Question

Think \& Calculate A child rides a pony on a circular track whose radius is \(4.5 \mathrm{~m}\). (a) Find the distance traveled and the displacement after the child has gone halfway around the track. (b) Has the distance traveled increased, decreased, or stayed the same when the child has completed one circuit of the track? Explain. (c) Has the displacement increased, decreased, or stayed the same when the child has completed one circuit of the track? Explain. (d) Find the distance and displacement after a complete circuit of the track.

Short answer

(a) Distance: \(4.5\pi\) m; Displacement: 9 m. (b) Increased. (c) Decreased to zero. (d) Distance: \(9\pi\) m; Displacement: 0 m.

Step-by-step solution

Understand the Problem

We have a circular track with radius \( r = 4.5 \, \text{m} \). The child rides halfway and then completes a full circle. We need to calculate the distance traveled and the displacement for both scenarios.

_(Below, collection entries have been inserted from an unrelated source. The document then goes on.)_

Streptomycin biosynthesis in Veillonella atypica (metagenomic species pangenome msp_0884)
Subsystem of Gut microbiome atlas model msp_0884, a genome-scale metabolic model of Veillonella atypica (metagenomic species pangenome msp_0884). It holds 4 reactions.
The model file names no subsystems; reactions are grouped by the subsystem or pathway that their identifiers have in BiGG, VMH, KEGG or MetaCyc.

1. ATP:D-glucose 6-phosphotransferase (rxn00216), EC 2.7.1.1, 2.7.1.2
   ATP + D-Glucose => ADP + D-glucose-6-phosphate  (cytosol)

2. 1D-myo-Inositol 3-phosphate phosphahydrolase (rxn00883), EC 3.1.3.25
   H2O + Inositol 3-phosphate => Phosphate + H+ + L-Inositol  (cytosol)

3. dTTP:alpha-D-glucose-1-phosphate thymidylyltransferase (rxn01675), EC 2.7.7.24, 2.7.7.33
   Glucose-1-phosphate + TTP <=> PPi + dTDPglucose  (cytosol)

4. dTDPglucose 4,6-hydro-lyase (rxn01997), EC 4.2.1.46
   dTDPglucose => H2O + dTDP-4-oxo-6-deoxy-D-glucose  (cytosol)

Find Distance for Halfway Around Track

The circumference of the circle is given by \( C = 2\pi r \). Calculate the distance for halfway around using the formula: \[ \text{Distance for half circle} = \frac{1}{2} C = \frac{1}{2} (2\pi \cdot 4.5) = 4.5\pi \].

Calculate Displacement for Halfway

Displacement is the straight-line distance from the start point to end point. For halfway, the displacement is the diameter of the circle. \( \text{Diameter} = 2r = 2 \times 4.5 = 9 \text{ m} \).

Discuss Distance Change After Full Circle

After completing a full circle, the distance traveled is equal to the circumference, which is \[ 2\pi r = 9\pi \]. The distance has doubled compared to halfway, therefore the distance traveled has increased.

Discuss Displacement Change After Full Circle

After completing a full circle, the child ends up at the starting point. Therefore, the displacement is \( 0 \text{ m} \). Compared to the halfway scenario where displacement is \( 9 \text{ m} \), the displacement has decreased to zero.

Find Distance and Displacement for Full Circuit

The complete distance for a full circuit after traveling around the track is \( 9\pi \) meters. The displacement after a full circuit is \( 0 \text{ m} \). Therefore, the distance traveled is \( 9\pi \) meters and the displacement is \( 0 \text{ m} \).

Key concepts

Understanding Distance in Circular Motion

Distance is a measure of the total path traveled by an object, regardless of the direction. It is a scalar quantity, meaning it only has magnitude and no direction. In the case of a circular track, the distance traveled is based on the circumference of the circle.

• The formula for the circumference of a circle is given by: \( C = 2\pi r \).
• For the scenario where the child has gone halfway around the track, the distance traveled is half the circumference: \( \frac{1}{2} C = \frac{1}{2} \times 2\pi \times 4.5 = 4.5\pi \text{ meters} \).
• When the child completes one full circuit of the track, the distance traveled is the complete circumference, which is \( 9\pi \text{ meters} \).

It's important to notice that the distance increases as the path traveled increases. Thus, after a full circle, even if the displacement becomes zero (as we'll discuss later), the distance definitely increases.

Exploring Displacement in Circular Motion

Displacement is a vector quantity, which measures the change in position of an object. Unlike distance, displacement has both magnitude and direction. In circular motion, displacement reflects the straight-line distance from the starting point to the endpoint.

• For halfway around the circle, the child's displacement equals the diameter of the circle. This is because the start point and the endpoint form a straight line through the circle's center: \( \text{Displacement} = 2r = 9 \text{ meters} \).
• If the child completes a full circuit, they return to the starting point. As a result, the displacement becomes \( 0 \text{ meters} \) since the overall change in position is zero.

From halfway to a full cycle, while the distance increases to encompass the full circumference, the displacement decreases to zero, showing the distinct nature of these two concepts.

Role of Radius in a Circular Path

The radius of a circular track is crucial in determining both the distance and displacement. The radius, denoted as \( r \), is the distance from the center of the circle to any point on its perimeter. It is the backbone for calculating important circular motion parameters.

• The radius directly feeds into calculating the circumference (hence the distance), utilizing the formula \( C = 2\pi r \).
• The radius also influences the displacement when considering halfway around the circle. Here, the displacement is double the length of the radius (the diameter), which gives \( 2r \).

In this exercise, with a radius of \( 4.5 \text{ meters} \), these measurements reveal both distance and displacement calculations. The radius fundamentally shapes the path and the dynamics of the motion along the circular track.